2022-12-15, 12:12 | aktualizacja 2022-12-18, 16:12
Studenci Politechniki Warszawskiej pracują nad rozwojem samobilansujących się mikrosieci, w których prąd pochodziłby głównie z odnawialnych źródeł energii. To przyszłość energetyki, bo takie rozwiązanie mogłoby zapewnić niezależność energetyczną konkretnym budynkom, a nawet miastom.
Mikrosiecią nazywamy zbiór zasobników i odbiorników energii elektrycznej połączonych we wspólną sieć. To rozwiązanie jest wykorzystywane między innymi w blokach mieszkalnych. Do mikrosieci zalicza się również źródła prądu. W przypadku produkcji energii elektrycznej problemem jest jednak brak możliwości jej magazynowania. Poprzez swoją pracę studenci Politechniki Warszawskiej chcą rozwiązać ten problem. – Jeśli energia elektryczna jest produkowana, to musi być od razu zużyta po drugiej stronie przez użytkowników.
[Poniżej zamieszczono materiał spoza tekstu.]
Ubiquinone and other terpenoid-quinone biosynthesis in Salmonella enterica subsp enterica serovar Agona str 20 H 06
Subsystem of AGORA2 Salmonella enterica subsp enterica serovar Agona str 20 H 06, a genome-scale metabolic model of Salmonella enterica subsp enterica serovar Agona str 20 H 06, version 2.01. It holds 24 reactions and 18 genes.

1. oxidoreductase, EC 1.14.13.-
   2-Octaprenyl-3-methyl-6-methoxy-1,4-benzoquinone + NADPH + O2 => H2O + NADP+ + 2-Octaprenyl-3-methyl-5-hydroxy-6-methoxy-1,4-benzoquinone  (cytosol)
   Genes: 1265614.3.484_16.peg

2. 3-demethylubiquinone-9 3-o-methyltransferase, EC 2.1.1.64
   S-Adenosyl-L-methionine + 2-Octaprenyl-3-methyl-5-hydroxy-6-methoxy-1,4-benzoquinone <=> S-Adenosyl-L-homocysteine + Ubiquinone-8  (cytosol)
   Genes: 1265614.3.1888_11.peg or 1265614.3.1888_11.peg or 1265614.3.4452_11.peg or 1265614.3.4452_11.peg

3. S-adenosylmethione:2-demthylmenaquinone methyltransferase (menaquinone 8)
   2-Demethylmenaquinone 8 + S-Adenosyl-L-methionine <=> S-Adenosyl-L-homocysteine + H+ + Menaquinone 8  (cytosol)
   Genes: 1265614.3.3999.peg

4. S-adenosylmethione:2-demthylmenaquinole methyltransferase (menaquinone 8), EC 2.1.1.163
   2-Demethylmenaquinol 8 + S-Adenosyl-L-methionine => S-Adenosyl-L-homocysteine + H+ + Menaquinol 8  (cytosol)

5. Chorismate pyruvate lyase, EC 4.1.3.40
   chorismate => 4-hydroxybenzoate + Pyruvate  (cytosol)
   Genes: 1265614.3.2501_1.peg

6. Hydroxybenzoate octaprenyltransferase, EC 2.5.1.39
   4-hydroxybenzoate + all-trans-Octaprenyl diphosphate => 3-Octaprenyl-4-hydroxybenzoate + Diphosphate  (cytosol)
   Genes: 1265614.3.2500_4.peg

7. Octaprenyl-hydroxybenzoate decarboxylase, EC 4.1.1.-
   3-Octaprenyl-4-hydroxybenzoate + H+ => 2-Octaprenylphenol + CO2  (cytosol)
   Genes: 1265614.3.3991_6.peg

8. R04987, EC 1.14.13.-
   2-Octaprenylphenol + H+ + NADPH + O2 => 2-Octaprenyl-6-hydroxyphenol + H2O + NADP+  (cytosol)
   Genes: 1265614.3.628.peg

9. 2-octaprenyl-6-hydroxyphenol methylase, EC 2.1.1.222, 2.1.1.64
   2-Octaprenyl-6-hydroxyphenol + S-Adenosyl-L-methionine => 2-Octaprenyl-6-methoxyphenol + S-Adenosyl-L-homocysteine + H+  (cytosol)
   Genes: 1265614.3.1888_11.peg or 1265614.3.1888_11.peg or 1265614.3.4452_11.peg or 1265614.3.4452_11.peg

10. 2-octaprenyl-6-methoxyphenol hydroxylase, EC 1.14.13.-
   2-Octaprenyl-6-methoxyphenol + O2 => 2-Octaprenyl-6-methoxy-1,4-benzoquinone + H2O  (cytosol)
   Genes: 1265614.3.630.peg

11. 2-octaprenyl-6-methoxyphenol hydroxylase (anaerobic), EC 1.14.13.-
   2-Octaprenyl-6-methoxyphenol + 2 ATP + 3 H2O + NAD+ => 2-Octaprenyl-6-methoxy-1,4-benzoquinol + 2 ADP + 3 H+ + NADH + 2 phosphate  (cytosol)

12. 2-Octaprenyl-6-methoxy-benzoquinol methylase, EC 2.1.1.201
   2-Octaprenyl-6-methoxy-1,4-benzoquinol + S-Adenosyl-L-methionine => 2-Octaprenyl-3-methyl-6-methoxy- 1,4-benzoquinol + S-Adenosyl-L-homocysteine + H+  (cytosol)

13. 2-Octaprenyl-3-methyl-6-methoxy-1,4-benzoquinol hydroxylase (anaerobic), EC 1.14.13.-
   2-Octaprenyl-3-methyl-6-methoxy- 1,4-benzoquinol + 2 ATP + 3 H2O + NAD+ => 2-Octaprenyl-3-methyl-5-hydroxy-6-methoxy-1,4-benzoquinol + 2 ADP + 3 H+ + NADH + 2 phosphate  (cytosol)

14. 3-Dimethylubiquinonol 3-methyltransferase, EC 2.1.1.64
   2-Octaprenyl-3-methyl-5-hydroxy-6-methoxy-1,4-benzoquinol + S-Adenosyl-L-methionine => S-Adenosyl-L-homocysteine + H+ + Ubiquinol-8  (cytosol)

15. 2-Octaprenylphenol hydroxylase (anaerobic)
   2-Octaprenylphenol + 2 ATP + 3 H2O + NAD+ => 2-Octaprenyl-6-hydroxyphenol + 2 ADP + 3 H+ + NADH + 2 phosphate  (cytosol)

16. isochorismate synthase, EC 5.4.99.6
   chorismate <=> Isochorismate  (cytosol)
   Genes: 1265614.3.1923.peg

17. 2-succinyl-5-enolpyruvyl-6-hydroxy-3-cyclohexene-1-carboxylic-acid synthase, EC 2.2.1.9
   2-Oxoglutarate + H+ + Isochorismate => 2-Succinyl-5-enolpyruvyl-6-hydroxy-3-cyclohexene-1-carboxylate + CO2  (cytosol)
   Genes: 1265614.3.1922.peg

18. 2-succinyl-6-hydroxy-2,4-cyclohexadiene-1-carboxylate synthase, EC 4.2.99.20
   2-Succinyl-5-enolpyruvyl-6-hydroxy-3-cyclohexene-1-carboxylate => 2-Succinyl-6-hydroxy-2,4-cyclohexadiene-1-carboxylate + Pyruvate  (cytosol)
   Genes: 1265614.3.1921.peg

19. O-succinylbenzoate-CoA synthase, EC 4.2.1.-
   2-Succinyl-6-hydroxy-2,4-cyclohexadiene-1-carboxylate => H2O + o-Succinylbenzoate  (cytosol)
   Genes: 1265614.3.1919.peg

20. o-succinylbenzoate-CoA ligase, EC 6.2.1.26
   ATP + CoA + o-Succinylbenzoate => AMP + Diphosphate + O-Succinylbenzoyl-CoA  (cytosol)
   Genes: 1265614.3.1918.peg

21. 1,4-dihydroxy-2-naphthoyl-CoA synthase
   H+ + O-Succinylbenzoyl-CoA => 1,4-Dihydroxy-2-naphthoyl-CoA + H2O  (cytosol)
   Genes: SA20_RS16035

22. 1,4-dihydroxy-2-naphthoyl-CoA hydrolase
   1,4-Dihydroxy-2-naphthoyl-CoA + H2O => CoA + 1,4-Dihydroxy-2-naphthoate + H+  (cytosol)
   Genes: 1265614.3.1038.peg

23. 1,4-dihydroxy-2-naphthoate octaprenyltransferase
   1,4-Dihydroxy-2-naphthoate + all-trans-Octaprenyl diphosphate => 2-Demethylmenaquinone 8 + CO2 + H+ + Diphosphate  (cytosol)
   Genes: 1265614.3.3494.peg

24. naphthoate synthase, EC 4.1.3.36
   O-Succinylbenzoyl-CoA => CoA + 1,4-Dihydroxy-2-naphthoate  (cytosol)
   Genes: 1265614.3.1920.peg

W przyszłości coś takiego nie będzie do końca możliwe. Zapewnienie dostaw energii elektrycznej wtedy, kiedy będzie ona potrzebna, będzie największym wyzwaniem – wyjaśnia Teodor Sawicki, student Politechniki Warszawskiej.
Energia z natury
W projekcie opracowywanym na warszawskiej uczelni do produkcji energii wykorzystane mają być rozmaite źródła odnawialne. – Zdecydowanie możemy mówić o fotowoltaice, mamy doskonałe warunki. Możemy też wytwarzać energię elektryczną z turbin wiatrowych, potocznie zwanych wiatrakami – mówi pracująca nad rozwojem mikrosieci Katarzyna Połczyńska. – Są też różne prace badawcze na temat turbin miejskich, które można stawiać na dachach. Mają one jednak trochę mniejszą sprawność i nie dają nam tyle energii co farmy wiatrowe – dodaje studentka.
- Zatrzymać ciepło w budynku. Fizycy PAN opracowali specjalne powłoki termoizolacyjne
- To osiągnięcie ma zrewolucjonizować świat. Wielki przełom w pozyskiwaniu energii z fuzji jądrowej
Przechowywanie energii
Ważnym elementem mikrosieci miałyby się stać magazyny energii elektrycznej. Jak dodają studenci Politechniki Warszawskiej, istotne w pracy nad jej rozwojem jest również spojrzenie na zapotrzebowanie energii. – W przyszłości energia nie będzie wykorzystywana w taki sposób jak teraz. Oznacza to, że cena energii nie będzie płaska w ciągu dnia, tylko będzie się wahała. Osoby prywatne odpowiadają za tylko 25 procent zużycia energii w Polsce. Resztę zużywa przemysł, który będzie musiał się do tych wahań dostosować – tłumaczy Teodor Sawicki.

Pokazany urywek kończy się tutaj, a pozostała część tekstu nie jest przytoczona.